PROMPT:
Set the data down once more, exactly as it is written.

[Entries taken from a collection]
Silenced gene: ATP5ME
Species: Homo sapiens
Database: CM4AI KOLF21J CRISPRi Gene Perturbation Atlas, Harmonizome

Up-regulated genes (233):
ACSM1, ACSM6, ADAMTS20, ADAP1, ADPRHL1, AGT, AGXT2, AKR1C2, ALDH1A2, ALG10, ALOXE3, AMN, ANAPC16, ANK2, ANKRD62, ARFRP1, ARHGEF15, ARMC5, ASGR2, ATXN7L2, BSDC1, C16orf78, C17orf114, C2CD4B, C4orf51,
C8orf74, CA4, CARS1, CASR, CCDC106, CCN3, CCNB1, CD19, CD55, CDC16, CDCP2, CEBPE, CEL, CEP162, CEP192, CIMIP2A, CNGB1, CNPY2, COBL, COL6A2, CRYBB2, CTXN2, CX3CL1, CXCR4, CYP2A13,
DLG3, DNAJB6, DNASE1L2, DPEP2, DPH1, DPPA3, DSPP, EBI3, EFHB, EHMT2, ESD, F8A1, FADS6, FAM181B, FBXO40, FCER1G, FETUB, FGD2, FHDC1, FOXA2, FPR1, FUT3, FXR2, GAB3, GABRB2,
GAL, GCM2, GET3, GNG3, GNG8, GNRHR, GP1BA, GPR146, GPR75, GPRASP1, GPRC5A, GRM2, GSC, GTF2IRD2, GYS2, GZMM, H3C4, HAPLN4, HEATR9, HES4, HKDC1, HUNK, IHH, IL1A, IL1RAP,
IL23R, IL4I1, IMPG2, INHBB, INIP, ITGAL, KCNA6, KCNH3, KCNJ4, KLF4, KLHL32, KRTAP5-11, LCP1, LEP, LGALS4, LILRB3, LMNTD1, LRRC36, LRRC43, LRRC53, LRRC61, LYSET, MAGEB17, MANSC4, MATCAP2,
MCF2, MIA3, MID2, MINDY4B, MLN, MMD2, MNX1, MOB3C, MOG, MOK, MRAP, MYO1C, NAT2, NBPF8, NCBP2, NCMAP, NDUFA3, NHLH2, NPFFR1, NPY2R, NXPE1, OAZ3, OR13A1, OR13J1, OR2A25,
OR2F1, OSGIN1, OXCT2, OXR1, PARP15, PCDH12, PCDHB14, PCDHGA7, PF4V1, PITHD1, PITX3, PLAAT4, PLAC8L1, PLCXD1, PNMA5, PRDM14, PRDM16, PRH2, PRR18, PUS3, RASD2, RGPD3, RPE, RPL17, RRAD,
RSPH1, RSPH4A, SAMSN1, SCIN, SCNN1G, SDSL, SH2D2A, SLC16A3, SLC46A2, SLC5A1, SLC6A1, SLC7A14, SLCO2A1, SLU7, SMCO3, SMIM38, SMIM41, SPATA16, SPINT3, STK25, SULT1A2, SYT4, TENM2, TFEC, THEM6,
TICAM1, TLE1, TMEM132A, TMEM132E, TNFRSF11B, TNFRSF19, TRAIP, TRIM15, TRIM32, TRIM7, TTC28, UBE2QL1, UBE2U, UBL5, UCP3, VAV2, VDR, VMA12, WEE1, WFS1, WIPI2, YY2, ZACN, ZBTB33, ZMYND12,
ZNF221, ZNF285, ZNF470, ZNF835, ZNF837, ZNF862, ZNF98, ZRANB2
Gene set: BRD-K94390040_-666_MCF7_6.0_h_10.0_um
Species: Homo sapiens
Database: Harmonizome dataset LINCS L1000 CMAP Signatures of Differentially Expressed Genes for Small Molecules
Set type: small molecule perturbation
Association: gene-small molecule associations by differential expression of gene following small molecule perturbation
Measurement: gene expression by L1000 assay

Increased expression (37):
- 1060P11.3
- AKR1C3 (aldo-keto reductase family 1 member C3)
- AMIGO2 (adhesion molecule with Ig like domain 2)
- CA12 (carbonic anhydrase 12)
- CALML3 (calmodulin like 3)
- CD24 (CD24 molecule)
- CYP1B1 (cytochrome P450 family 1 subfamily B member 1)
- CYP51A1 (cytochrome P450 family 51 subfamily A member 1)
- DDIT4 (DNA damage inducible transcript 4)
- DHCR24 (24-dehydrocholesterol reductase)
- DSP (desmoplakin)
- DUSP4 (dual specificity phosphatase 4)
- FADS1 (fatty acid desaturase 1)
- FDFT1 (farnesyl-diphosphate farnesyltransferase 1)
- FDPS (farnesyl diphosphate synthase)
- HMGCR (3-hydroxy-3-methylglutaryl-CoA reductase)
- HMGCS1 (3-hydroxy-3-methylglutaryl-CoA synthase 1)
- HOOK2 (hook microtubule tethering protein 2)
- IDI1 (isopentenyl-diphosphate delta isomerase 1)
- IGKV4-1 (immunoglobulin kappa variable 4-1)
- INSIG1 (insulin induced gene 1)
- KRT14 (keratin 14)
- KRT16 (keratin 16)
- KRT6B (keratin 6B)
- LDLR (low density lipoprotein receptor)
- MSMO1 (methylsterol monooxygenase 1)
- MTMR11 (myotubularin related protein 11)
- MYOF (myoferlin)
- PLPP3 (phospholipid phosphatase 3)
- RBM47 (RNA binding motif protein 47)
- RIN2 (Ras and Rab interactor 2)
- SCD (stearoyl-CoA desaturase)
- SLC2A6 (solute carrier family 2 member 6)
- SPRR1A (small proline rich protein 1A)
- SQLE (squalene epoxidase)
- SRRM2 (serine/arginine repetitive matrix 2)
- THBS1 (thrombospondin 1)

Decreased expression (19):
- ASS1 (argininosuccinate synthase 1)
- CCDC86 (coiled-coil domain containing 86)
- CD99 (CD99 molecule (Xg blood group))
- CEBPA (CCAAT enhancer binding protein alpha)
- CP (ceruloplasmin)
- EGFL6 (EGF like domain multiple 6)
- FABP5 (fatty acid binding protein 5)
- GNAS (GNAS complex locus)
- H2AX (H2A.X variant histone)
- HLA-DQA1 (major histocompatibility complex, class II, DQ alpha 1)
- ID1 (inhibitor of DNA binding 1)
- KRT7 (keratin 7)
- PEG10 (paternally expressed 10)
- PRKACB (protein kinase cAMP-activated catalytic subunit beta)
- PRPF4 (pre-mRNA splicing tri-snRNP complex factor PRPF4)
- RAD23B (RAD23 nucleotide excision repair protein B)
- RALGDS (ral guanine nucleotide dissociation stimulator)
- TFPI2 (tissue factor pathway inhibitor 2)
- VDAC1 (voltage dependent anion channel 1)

TASK ANSWER:
Silenced gene: ATP5ME
Species: Homo sapiens
Database: CM4AI KOLF21J CRISPRi Gene Perturbation Atlas, Harmonizome

Up-regulated genes (233):
ACSM1, ACSM6, ADAMTS20, ADAP1, ADPRHL1, AGT, AGXT2, AKR1C2, ALDH1A2, ALG10, ALOXE3, AMN, ANAPC16, ANK2, ANKRD62, ARFRP1, ARHGEF15, ARMC5, ASGR2, ATXN7L2, BSDC1, C16orf78, C17orf114, C2CD4B, C4orf51,
C8orf74, CA4, CARS1, CASR, CCDC106, CCN3, CCNB1, CD19, CD55, CDC16, CDCP2, CEBPE, CEL, CEP162, CEP192, CIMIP2A, CNGB1, CNPY2, COBL, COL6A2, CRYBB2, CTXN2, CX3CL1, CXCR4, CYP2A13,
DLG3, DNAJB6, DNASE1L2, DPEP2, DPH1, DPPA3, DSPP, EBI3, EFHB, EHMT2, ESD, F8A1, FADS6, FAM181B, FBXO40, FCER1G, FETUB, FGD2, FHDC1, FOXA2, FPR1, FUT3, FXR2, GAB3, GABRB2,
GAL, GCM2, GET3, GNG3, GNG8, GNRHR, GP1BA, GPR146, GPR75, GPRASP1, GPRC5A, GRM2, GSC, GTF2IRD2, GYS2, GZMM, H3C4, HAPLN4, HEATR9, HES4, HKDC1, HUNK, IHH, IL1A, IL1RAP,
IL23R, IL4I1, IMPG2, INHBB, INIP, ITGAL, KCNA6, KCNH3, KCNJ4, KLF4, KLHL32, KRTAP5-11, LCP1, LEP, LGALS4, LILRB3, LMNTD1, LRRC36, LRRC43, LRRC53, LRRC61, LYSET, MAGEB17, MANSC4, MATCAP2,
MCF2, MIA3, MID2, MINDY4B, MLN, MMD2, MNX1, MOB3C, MOG, MOK, MRAP, MYO1C, NAT2, NBPF8, NCBP2, NCMAP, NDUFA3, NHLH2, NPFFR1, NPY2R, NXPE1, OAZ3, OR13A1, OR13J1, OR2A25,
OR2F1, OSGIN1, OXCT2, OXR1, PARP15, PCDH12, PCDHB14, PCDHGA7, PF4V1, PITHD1, PITX3, PLAAT4, PLAC8L1, PLCXD1, PNMA5, PRDM14, PRDM16, PRH2, PRR18, PUS3, RASD2, RGPD3, RPE, RPL17, RRAD,
RSPH1, RSPH4A, SAMSN1, SCIN, SCNN1G, SDSL, SH2D2A, SLC16A3, SLC46A2, SLC5A1, SLC6A1, SLC7A14, SLCO2A1, SLU7, SMCO3, SMIM38, SMIM41, SPATA16, SPINT3, STK25, SULT1A2, SYT4, TENM2, TFEC, THEM6,
TICAM1, TLE1, TMEM132A, TMEM132E, TNFRSF11B, TNFRSF19, TRAIP, TRIM15, TRIM32, TRIM7, TTC28, UBE2QL1, UBE2U, UBL5, UCP3, VAV2, VDR, VMA12, WEE1, WFS1, WIPI2, YY2, ZACN, ZBTB33, ZMYND12,
ZNF221, ZNF285, ZNF470, ZNF835, ZNF837, ZNF862, ZNF98, ZRANB2
Gene set: BRD-K94390040_-666_MCF7_6.0_h_10.0_um
Species: Homo sapiens
Database: Harmonizome dataset LINCS L1000 CMAP Signatures of Differentially Expressed Genes for Small Molecules
Set type: small molecule perturbation
Association: gene-small molecule associations by differential expression of gene following small molecule perturbation
Measurement: gene expression by L1000 assay

Increased expression (37):
- 1060P11.3
- AKR1C3 (aldo-keto reductase family 1 member C3)
- AMIGO2 (adhesion molecule with Ig like domain 2)
- CA12 (carbonic anhydrase 12)
- CALML3 (calmodulin like 3)
- CD24 (CD24 molecule)
- CYP1B1 (cytochrome P450 family 1 subfamily B member 1)
- CYP51A1 (cytochrome P450 family 51 subfamily A member 1)
- DDIT4 (DNA damage inducible transcript 4)
- DHCR24 (24-dehydrocholesterol reductase)
- DSP (desmoplakin)
- DUSP4 (dual specificity phosphatase 4)
- FADS1 (fatty acid desaturase 1)
- FDFT1 (farnesyl-diphosphate farnesyltransferase 1)
- FDPS (farnesyl diphosphate synthase)
- HMGCR (3-hydroxy-3-methylglutaryl-CoA reductase)
- HMGCS1 (3-hydroxy-3-methylglutaryl-CoA synthase 1)
- HOOK2 (hook microtubule tethering protein 2)
- IDI1 (isopentenyl-diphosphate delta isomerase 1)
- IGKV4-1 (immunoglobulin kappa variable 4-1)
- INSIG1 (insulin induced gene 1)
- KRT14 (keratin 14)
- KRT16 (keratin 16)
- KRT6B (keratin 6B)
- LDLR (low density lipoprotein receptor)
- MSMO1 (methylsterol monooxygenase 1)
- MTMR11 (myotubularin related protein 11)
- MYOF (myoferlin)
- PLPP3 (phospholipid phosphatase 3)
- RBM47 (RNA binding motif protein 47)
- RIN2 (Ras and Rab interactor 2)
- SCD (stearoyl-CoA desaturase)
- SLC2A6 (solute carrier family 2 member 6)
- SPRR1A (small proline rich protein 1A)
- SQLE (squalene epoxidase)
- SRRM2 (serine/arginine repetitive matrix 2)
- THBS1 (thrombospondin 1)

Decreased expression (19):
- ASS1 (argininosuccinate synthase 1)
- CCDC86 (coiled-coil domain containing 86)
- CD99 (CD99 molecule (Xg blood group))
- CEBPA (CCAAT enhancer binding protein alpha)
- CP (ceruloplasmin)
- EGFL6 (EGF like domain multiple 6)
- FABP5 (fatty acid binding protein 5)
- GNAS (GNAS complex locus)
- H2AX (H2A.X variant histone)
- HLA-DQA1 (major histocompatibility complex, class II, DQ alpha 1)
- ID1 (inhibitor of DNA binding 1)
- KRT7 (keratin 7)
- PEG10 (paternally expressed 10)
- PRKACB (protein kinase cAMP-activated catalytic subunit beta)
- PRPF4 (pre-mRNA splicing tri-snRNP complex factor PRPF4)
- RAD23B (RAD23 nucleotide excision repair protein B)
- RALGDS (ral guanine nucleotide dissociation stimulator)
- TFPI2 (tissue factor pathway inhibitor 2)
- VDAC1 (voltage dependent anion channel 1)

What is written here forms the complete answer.